### Dataset extract
..............................
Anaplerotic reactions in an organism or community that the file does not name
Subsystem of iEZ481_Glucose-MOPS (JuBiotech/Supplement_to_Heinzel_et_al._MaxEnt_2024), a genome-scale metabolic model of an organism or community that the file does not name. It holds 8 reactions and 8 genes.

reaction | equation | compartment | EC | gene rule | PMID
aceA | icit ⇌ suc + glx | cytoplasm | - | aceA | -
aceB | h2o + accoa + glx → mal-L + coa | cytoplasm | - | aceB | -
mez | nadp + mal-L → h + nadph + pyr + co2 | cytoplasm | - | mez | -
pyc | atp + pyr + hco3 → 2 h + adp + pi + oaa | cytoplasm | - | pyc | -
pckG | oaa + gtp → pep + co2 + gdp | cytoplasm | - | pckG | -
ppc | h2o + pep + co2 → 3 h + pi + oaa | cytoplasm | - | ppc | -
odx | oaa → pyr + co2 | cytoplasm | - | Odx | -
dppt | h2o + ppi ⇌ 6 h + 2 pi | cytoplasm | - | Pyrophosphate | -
..............................
### What to do
Scan the material above for "that". Copy every line where it appears.

### Response for this exercise
Anaplerotic reactions in an organism or community that the file does not name
Subsystem of iEZ481_Glucose-MOPS (JuBiotech/Supplement_to_Heinzel_et_al._MaxEnt_2024), a genome-scale metabolic model of an organism or community that the file does not name. It holds 8 reactions and 8 genes.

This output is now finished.